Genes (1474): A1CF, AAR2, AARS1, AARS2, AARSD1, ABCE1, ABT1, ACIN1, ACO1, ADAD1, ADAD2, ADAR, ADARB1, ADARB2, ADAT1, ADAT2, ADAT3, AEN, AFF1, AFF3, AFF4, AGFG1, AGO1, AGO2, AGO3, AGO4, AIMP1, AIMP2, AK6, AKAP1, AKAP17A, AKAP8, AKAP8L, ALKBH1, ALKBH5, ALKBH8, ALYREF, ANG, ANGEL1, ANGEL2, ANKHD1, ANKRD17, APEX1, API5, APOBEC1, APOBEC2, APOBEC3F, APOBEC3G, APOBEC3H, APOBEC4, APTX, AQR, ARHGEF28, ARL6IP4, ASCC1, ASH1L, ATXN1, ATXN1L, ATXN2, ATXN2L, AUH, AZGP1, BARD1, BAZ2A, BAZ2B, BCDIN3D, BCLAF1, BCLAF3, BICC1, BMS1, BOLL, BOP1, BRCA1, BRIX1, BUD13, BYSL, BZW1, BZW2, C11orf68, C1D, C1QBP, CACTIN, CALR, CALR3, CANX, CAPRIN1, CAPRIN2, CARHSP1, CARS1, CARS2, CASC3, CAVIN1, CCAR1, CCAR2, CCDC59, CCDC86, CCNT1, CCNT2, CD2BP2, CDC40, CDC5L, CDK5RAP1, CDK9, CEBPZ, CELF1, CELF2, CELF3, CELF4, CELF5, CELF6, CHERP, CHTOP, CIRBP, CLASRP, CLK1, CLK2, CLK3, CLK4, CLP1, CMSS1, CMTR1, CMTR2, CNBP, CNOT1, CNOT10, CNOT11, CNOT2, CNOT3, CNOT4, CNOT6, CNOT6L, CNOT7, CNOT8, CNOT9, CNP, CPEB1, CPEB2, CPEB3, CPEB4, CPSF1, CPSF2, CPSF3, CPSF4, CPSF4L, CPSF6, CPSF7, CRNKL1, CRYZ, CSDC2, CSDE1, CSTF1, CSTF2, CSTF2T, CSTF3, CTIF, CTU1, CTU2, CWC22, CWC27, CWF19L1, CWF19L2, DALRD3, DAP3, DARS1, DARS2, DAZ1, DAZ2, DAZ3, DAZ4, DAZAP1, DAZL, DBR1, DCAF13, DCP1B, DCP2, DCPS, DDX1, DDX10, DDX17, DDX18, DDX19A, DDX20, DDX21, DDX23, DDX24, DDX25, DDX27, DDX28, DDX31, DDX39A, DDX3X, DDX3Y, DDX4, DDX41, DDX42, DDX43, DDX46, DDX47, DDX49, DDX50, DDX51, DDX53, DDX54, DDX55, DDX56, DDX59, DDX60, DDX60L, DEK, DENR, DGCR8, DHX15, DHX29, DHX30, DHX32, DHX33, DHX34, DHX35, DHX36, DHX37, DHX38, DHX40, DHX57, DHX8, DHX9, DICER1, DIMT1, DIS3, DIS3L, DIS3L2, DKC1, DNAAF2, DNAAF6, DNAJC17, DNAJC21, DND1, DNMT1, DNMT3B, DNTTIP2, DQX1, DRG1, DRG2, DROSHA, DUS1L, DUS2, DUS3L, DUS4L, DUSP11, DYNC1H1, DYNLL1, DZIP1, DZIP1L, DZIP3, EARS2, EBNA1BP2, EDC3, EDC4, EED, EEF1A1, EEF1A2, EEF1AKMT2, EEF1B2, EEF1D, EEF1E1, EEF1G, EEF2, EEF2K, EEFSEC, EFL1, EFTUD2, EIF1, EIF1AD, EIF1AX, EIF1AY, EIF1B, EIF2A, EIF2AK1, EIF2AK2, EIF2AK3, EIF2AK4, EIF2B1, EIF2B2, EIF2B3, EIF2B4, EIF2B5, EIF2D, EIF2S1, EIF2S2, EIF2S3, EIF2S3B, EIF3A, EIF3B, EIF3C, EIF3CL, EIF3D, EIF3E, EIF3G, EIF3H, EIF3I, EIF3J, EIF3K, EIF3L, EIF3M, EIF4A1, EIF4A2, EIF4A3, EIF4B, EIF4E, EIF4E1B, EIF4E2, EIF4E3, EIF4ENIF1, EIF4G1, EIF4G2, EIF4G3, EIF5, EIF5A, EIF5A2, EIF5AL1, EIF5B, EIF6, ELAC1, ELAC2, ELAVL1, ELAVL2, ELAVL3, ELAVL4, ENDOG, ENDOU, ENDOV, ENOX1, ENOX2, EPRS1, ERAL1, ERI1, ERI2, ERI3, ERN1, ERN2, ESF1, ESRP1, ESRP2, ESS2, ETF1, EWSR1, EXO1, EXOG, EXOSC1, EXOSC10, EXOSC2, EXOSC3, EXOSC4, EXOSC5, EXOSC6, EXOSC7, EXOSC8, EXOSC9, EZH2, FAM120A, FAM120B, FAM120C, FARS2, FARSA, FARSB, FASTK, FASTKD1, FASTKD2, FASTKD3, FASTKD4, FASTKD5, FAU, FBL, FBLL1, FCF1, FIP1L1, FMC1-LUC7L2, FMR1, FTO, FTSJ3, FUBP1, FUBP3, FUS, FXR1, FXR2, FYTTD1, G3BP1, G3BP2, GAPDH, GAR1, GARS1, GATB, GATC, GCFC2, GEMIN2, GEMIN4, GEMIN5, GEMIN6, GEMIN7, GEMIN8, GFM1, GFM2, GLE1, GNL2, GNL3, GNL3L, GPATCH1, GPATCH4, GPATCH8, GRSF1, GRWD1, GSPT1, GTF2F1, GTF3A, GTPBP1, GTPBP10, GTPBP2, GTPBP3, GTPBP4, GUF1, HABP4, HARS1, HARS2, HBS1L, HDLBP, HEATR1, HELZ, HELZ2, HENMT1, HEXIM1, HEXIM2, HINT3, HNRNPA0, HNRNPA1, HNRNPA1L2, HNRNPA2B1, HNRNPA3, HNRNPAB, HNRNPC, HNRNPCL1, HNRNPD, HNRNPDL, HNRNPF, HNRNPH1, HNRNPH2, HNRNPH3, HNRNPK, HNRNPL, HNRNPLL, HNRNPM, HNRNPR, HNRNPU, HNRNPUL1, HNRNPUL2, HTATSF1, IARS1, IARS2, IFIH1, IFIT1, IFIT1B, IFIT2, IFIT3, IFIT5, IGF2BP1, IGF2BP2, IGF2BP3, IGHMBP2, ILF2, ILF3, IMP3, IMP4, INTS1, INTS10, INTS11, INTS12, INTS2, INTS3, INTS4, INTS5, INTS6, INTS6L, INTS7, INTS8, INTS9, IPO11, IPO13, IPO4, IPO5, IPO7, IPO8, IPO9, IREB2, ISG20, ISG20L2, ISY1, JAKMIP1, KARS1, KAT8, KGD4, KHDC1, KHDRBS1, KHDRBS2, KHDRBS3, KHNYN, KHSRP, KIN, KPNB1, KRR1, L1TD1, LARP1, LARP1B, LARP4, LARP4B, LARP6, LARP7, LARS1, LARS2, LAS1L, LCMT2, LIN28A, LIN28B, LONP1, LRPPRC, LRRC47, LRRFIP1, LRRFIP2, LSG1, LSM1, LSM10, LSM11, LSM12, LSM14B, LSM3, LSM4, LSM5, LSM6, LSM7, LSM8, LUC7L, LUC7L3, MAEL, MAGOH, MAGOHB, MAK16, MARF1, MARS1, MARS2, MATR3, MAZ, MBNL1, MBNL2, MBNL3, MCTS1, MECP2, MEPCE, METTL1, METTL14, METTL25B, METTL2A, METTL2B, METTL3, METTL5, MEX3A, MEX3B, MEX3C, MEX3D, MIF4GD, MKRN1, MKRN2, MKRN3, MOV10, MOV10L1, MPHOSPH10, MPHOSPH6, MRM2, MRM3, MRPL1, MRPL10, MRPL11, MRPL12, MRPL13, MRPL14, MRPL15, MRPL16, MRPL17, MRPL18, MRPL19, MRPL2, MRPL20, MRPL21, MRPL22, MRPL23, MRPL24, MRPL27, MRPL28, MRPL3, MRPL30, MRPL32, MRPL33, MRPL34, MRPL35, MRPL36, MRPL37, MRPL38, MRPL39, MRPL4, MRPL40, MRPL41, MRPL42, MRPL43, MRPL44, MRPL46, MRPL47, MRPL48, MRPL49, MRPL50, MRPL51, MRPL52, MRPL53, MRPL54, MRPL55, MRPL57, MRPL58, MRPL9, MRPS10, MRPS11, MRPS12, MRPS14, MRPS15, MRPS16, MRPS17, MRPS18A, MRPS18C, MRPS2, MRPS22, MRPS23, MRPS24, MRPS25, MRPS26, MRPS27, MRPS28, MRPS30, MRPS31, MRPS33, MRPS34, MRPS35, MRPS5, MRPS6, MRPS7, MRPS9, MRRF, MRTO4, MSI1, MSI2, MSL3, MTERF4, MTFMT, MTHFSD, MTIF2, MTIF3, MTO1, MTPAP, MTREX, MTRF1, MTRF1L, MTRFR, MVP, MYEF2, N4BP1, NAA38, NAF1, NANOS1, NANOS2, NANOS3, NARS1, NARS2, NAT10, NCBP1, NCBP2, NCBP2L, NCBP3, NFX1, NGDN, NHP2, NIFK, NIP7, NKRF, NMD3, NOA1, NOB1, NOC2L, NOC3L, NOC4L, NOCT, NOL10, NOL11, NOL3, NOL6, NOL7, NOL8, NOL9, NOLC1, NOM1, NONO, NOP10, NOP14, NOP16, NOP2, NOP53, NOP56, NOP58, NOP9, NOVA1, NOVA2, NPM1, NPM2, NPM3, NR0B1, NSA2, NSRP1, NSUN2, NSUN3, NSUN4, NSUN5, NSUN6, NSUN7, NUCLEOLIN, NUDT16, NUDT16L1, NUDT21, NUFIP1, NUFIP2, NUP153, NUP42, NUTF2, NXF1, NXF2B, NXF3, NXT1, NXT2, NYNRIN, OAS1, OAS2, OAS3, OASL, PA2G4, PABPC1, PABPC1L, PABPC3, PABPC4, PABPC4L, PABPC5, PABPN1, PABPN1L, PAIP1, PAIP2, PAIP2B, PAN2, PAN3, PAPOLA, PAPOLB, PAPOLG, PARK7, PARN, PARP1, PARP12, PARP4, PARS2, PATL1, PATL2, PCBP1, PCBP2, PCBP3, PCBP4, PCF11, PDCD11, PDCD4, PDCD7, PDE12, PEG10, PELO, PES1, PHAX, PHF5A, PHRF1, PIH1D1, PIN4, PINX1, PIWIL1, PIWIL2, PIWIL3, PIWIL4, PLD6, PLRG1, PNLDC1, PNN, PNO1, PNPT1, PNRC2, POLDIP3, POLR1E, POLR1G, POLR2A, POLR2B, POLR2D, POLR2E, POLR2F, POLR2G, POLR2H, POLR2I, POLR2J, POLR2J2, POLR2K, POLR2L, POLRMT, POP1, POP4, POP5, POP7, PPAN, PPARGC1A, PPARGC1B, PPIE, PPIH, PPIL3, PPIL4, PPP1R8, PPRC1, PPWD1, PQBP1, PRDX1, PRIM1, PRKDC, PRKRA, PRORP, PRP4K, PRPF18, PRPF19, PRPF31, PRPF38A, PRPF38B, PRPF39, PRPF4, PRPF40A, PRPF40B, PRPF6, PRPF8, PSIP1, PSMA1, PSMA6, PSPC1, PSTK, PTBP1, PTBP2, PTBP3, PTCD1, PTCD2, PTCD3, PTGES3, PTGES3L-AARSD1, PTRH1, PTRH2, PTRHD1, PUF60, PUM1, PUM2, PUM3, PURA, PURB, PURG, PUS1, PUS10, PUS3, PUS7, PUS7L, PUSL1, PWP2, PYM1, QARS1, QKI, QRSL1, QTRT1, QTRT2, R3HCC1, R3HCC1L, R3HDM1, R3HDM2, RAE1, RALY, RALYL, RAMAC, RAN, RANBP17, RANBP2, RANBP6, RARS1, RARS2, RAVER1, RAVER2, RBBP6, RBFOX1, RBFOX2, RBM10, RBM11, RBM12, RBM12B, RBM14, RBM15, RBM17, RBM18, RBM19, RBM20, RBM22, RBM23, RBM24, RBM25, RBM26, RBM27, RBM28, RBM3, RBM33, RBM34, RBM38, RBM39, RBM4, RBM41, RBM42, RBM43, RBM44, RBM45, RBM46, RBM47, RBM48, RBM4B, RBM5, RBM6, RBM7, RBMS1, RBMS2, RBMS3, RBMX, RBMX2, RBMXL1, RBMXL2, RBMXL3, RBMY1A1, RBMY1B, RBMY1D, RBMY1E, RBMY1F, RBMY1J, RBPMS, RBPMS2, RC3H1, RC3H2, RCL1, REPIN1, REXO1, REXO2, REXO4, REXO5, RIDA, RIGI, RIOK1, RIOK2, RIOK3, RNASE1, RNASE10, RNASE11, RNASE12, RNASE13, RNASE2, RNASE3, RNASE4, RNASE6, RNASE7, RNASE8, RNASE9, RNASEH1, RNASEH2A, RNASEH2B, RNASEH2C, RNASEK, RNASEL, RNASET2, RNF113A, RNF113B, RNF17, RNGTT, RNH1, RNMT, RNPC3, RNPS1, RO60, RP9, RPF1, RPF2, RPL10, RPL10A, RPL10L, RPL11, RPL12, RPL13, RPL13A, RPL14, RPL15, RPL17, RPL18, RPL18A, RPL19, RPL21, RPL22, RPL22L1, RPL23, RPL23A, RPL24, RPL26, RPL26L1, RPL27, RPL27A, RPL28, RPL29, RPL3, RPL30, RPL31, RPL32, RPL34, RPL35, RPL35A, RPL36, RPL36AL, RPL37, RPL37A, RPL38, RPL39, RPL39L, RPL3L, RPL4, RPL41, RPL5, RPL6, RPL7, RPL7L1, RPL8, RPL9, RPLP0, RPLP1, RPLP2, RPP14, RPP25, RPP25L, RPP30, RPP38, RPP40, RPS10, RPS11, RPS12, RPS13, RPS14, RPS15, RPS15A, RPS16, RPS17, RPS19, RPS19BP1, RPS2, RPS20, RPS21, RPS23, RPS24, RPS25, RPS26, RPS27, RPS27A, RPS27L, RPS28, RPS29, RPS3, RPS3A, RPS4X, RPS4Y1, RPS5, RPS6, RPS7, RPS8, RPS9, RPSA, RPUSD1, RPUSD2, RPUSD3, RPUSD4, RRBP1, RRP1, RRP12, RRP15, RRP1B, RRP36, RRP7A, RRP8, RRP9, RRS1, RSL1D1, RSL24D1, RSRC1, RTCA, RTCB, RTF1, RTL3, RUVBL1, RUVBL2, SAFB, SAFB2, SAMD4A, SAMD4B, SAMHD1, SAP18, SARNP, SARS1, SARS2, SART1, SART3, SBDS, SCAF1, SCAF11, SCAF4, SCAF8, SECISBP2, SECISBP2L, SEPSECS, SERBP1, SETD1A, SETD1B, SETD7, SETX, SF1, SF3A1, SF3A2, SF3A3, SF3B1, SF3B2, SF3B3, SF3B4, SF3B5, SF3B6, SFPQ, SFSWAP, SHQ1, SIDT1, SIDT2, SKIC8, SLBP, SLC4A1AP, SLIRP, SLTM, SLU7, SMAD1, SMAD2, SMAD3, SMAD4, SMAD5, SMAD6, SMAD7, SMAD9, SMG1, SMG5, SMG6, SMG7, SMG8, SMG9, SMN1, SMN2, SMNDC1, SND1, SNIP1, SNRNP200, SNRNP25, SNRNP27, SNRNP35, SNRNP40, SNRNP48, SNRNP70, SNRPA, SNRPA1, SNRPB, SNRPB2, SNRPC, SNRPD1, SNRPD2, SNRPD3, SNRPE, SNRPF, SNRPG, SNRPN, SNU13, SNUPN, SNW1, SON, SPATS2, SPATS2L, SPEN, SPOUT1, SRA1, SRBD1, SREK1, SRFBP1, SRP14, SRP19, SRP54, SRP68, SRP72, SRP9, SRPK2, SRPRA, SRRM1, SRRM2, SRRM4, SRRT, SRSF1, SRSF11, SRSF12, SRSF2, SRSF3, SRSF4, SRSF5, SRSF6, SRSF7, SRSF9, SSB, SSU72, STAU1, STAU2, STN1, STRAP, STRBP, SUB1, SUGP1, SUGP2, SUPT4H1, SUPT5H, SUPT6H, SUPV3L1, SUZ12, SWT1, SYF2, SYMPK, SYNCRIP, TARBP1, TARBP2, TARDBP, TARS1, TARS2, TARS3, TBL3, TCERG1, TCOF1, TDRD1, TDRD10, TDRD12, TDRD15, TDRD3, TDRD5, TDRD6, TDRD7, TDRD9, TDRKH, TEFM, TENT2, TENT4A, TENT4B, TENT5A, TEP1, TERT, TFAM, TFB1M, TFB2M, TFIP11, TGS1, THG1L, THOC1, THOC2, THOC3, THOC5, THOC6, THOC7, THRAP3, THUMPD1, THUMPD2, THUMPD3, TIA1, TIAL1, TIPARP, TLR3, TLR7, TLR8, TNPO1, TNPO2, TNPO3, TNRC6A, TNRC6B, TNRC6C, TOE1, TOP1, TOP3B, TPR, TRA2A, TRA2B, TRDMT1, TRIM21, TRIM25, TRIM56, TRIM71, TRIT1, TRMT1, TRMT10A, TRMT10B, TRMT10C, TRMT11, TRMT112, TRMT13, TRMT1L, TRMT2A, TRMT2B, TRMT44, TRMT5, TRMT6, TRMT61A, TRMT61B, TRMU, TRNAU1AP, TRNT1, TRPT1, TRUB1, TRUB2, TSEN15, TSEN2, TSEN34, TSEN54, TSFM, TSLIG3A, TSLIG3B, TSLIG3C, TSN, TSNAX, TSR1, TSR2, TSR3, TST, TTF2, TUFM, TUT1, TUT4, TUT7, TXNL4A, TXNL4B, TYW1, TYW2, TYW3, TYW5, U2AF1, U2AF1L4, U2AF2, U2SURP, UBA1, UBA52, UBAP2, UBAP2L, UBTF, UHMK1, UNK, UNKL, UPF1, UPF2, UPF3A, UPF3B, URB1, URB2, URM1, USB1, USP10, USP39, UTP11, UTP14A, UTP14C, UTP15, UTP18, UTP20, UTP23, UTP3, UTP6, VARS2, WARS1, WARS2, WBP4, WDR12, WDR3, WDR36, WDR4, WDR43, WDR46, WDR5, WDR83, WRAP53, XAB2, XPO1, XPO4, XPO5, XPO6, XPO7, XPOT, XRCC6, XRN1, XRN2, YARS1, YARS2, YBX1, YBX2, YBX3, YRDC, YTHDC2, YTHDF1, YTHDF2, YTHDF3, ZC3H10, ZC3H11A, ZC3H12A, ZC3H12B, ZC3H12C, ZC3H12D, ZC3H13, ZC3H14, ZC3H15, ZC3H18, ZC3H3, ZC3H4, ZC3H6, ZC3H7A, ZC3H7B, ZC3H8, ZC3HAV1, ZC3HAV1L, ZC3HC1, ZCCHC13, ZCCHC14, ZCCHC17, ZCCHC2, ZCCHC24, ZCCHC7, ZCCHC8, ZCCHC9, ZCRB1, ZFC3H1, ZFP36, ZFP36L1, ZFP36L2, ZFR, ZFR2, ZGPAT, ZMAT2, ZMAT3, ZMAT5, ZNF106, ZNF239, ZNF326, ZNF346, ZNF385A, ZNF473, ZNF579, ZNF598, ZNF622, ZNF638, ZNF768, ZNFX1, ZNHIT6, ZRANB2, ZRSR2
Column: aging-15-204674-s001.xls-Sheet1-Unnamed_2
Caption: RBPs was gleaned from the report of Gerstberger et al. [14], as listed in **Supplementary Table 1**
= = = =
■ YOUR INSTRUCTIONS ■
Quote exactly what appears from the line containing "Column: aging-15-204674-s001.xls-Sheet1-Unnamed_2" through the final line of the listing above, including both of those lines.

■ SOLUTION FOR THIS EXERCISE ■
Column: aging-15-204674-s001.xls-Sheet1-Unnamed_2
Caption: RBPs was gleaned from the report of Gerstberger et al. [14], as listed in **Supplementary Table 1**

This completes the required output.